This Game was designed for controlled mayhem. It’s good for large to mid-sized groups of younger students (I used it with 10 year olds). Depending on how you direct it, it’s also capable of eating up large blocks of time.

Materials: As many DIFFERENT articles of clothing, both masculine and feminine, as possible. Specialised gear such as sports or winter clothing, or specimens showing variation on a theme (i.e. hat, toque, cap, bonnet…), are especially useful in expanding vocabulary. I just went through my closet and grabbed one or two of everything I could find, and asked around from friends and coworkers. You’ll also need pre-prepared index cards with different lists of clothing items that can be found in your collection, and/or simply have each item listed once on a single card or piece of paper. Optional: this is a competitive game, so maybe some small reward (chocolates, tim bits etc.) for the winners. or maybe just for everyone.

Directions:

1) Clear a central space on the floor. Start making a pile of clothes in the centre, going over the name and function of each item as it enters the pile, writing them up on the board if necessary (ideally much of this will be review for the students and shouldn’t take too long)

2) Divide the class into groups of four (odd groups of three work fine), assigning each student of each group a number out of four (this will avoid fighting over who plays what role in the game, though you may allow team mates to trade positions b/w them).

The Game is a Race, with all groups competing simultaneously:

Player #1 of each group is given an index card and instructed to keep it hidden from the view of his or her team mates. At the beginning of each round, and at your signal, player #1 of each group reads the list or group of cards aloud (the idea is to keep this communication oral).

Players 2 and 3 search for these items in the pile on the floor and bring them back to Player 4.

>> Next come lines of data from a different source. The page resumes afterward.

Organism: Drosophila melanogaster
Source: Gene Ontology annotations
Aspect: biological process
Evidence codes: IDA direct assay; IGI genetic interaction; IMP mutant phenotype

Genes annotated directly (6):
- Nox (NADPH oxidase): involved in, IMP PMID:17561091
- Ir64a (Ionotropic receptor 64a): involved in, IMP PMID:23804096
- Pdfr (Pigment-dispersing factor receptor): involved in, IGI with Itpr, Orai, Stim PMID:24098151
- TrpA1 (Transient receptor potential cation channel A1): involved in, IMP PMID:18548007
- Ir92a (Ionotropic receptor 92a): involved in, IDA PMID:23509267
- Ir8a (Ionotropic receptor 8a): involved in, IMP PMID:23804096

Further genes annotated to more specific terms (1):
Orai

GO term: positive regulation of calcium-mediated signaling
Any process that activates or increases the frequency, rate or extent of calcium-mediated signaling.
Identifier: GO:0050850
Synonyms: positive regulation of calcium-mediated signalling; up regulation of calcium-mediated signaling; up-regulation of calcium-mediated signaling; upregulation of calcium-mediated signaling
Parent terms: is a regulation of calcium-mediated signaling; is a positive regulation of intracellular signal transduction
Regulates: positively regulates calcium-mediated signaling
Child terms with annotated genes: positive regulation of calcineurin-mediated signaling (1)
# regulation of endoplasmic reticulum tubular network organization

Organism: Canis lupus familiaris
Source: Gene Ontology annotations
Aspect: biological process
Evidence codes: IEA electronic annotation

Any process that modulates the frequency, rate or extent of endoplasmic reticulum tubular network organization.

Genes annotated directly (1):
- TMEM33 (transmembrane protein 33): involved in, IEA

Further genes annotated to more specific terms (1):
- LNPK (lunapark, ER junction formation factor)

Identifier: GO:1903371
Synonyms: regulation of endoplasmic reticulum tubular network organisation; regulation of ER tubular network organisation; regulation of ER tubular network organization
Parent terms: is a regulation of organelle organization
Regulates: regulates endoplasmic reticulum tubular network organization
Child terms with annotated genes: positive regulation of endoplasmic reticulum tubular network organization (1)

Player 4 must remain more or less immobile while players 2 and 3 dress him or her with the clothing items. First group to finish wins that round (you are the judge and it can be fun to be picky – ‘Is that belt fully buckled?’, ‘I don’t usually wear my socks around my neck…’). Anyways the kids go nuts.

* For as long as the game holds interest, be sure to regularly re-assign or prompt an exchange of roles.

Switching things up: Have enough index cards to keep it interesting. If you go with one item listed per card then it’s easy to rearrange and redraw items for each round. You can also, from time to time, have groups suddenly swap cards with each other from one round to the next. Instead of giving cards you can also dictate kinds of items for all groups to race for (i.e. 3 items to wear at the North Pole, 2 items of women’s wear, etc.).

Closing: Finally, if you think it won’t get outta hand, you can announce a Free-For-All where each group grabs as many items as possible. The team with the most items wins, Provided They Can Name Every Single Item they’ve taken without help and before the class. If they mess up on even one item they’re out of the running. If no group can accomplish this then do it again. Another option for wrapping things up is to split the class into two lines, with the person at the head of each line competing against the other. Quickly indicate an item, and the first to name it returns to the back of their line (the other person is eliminated), OR you may simply have a 2 person race to the pile of clothes (the slower being eliminated). Last team standing wins.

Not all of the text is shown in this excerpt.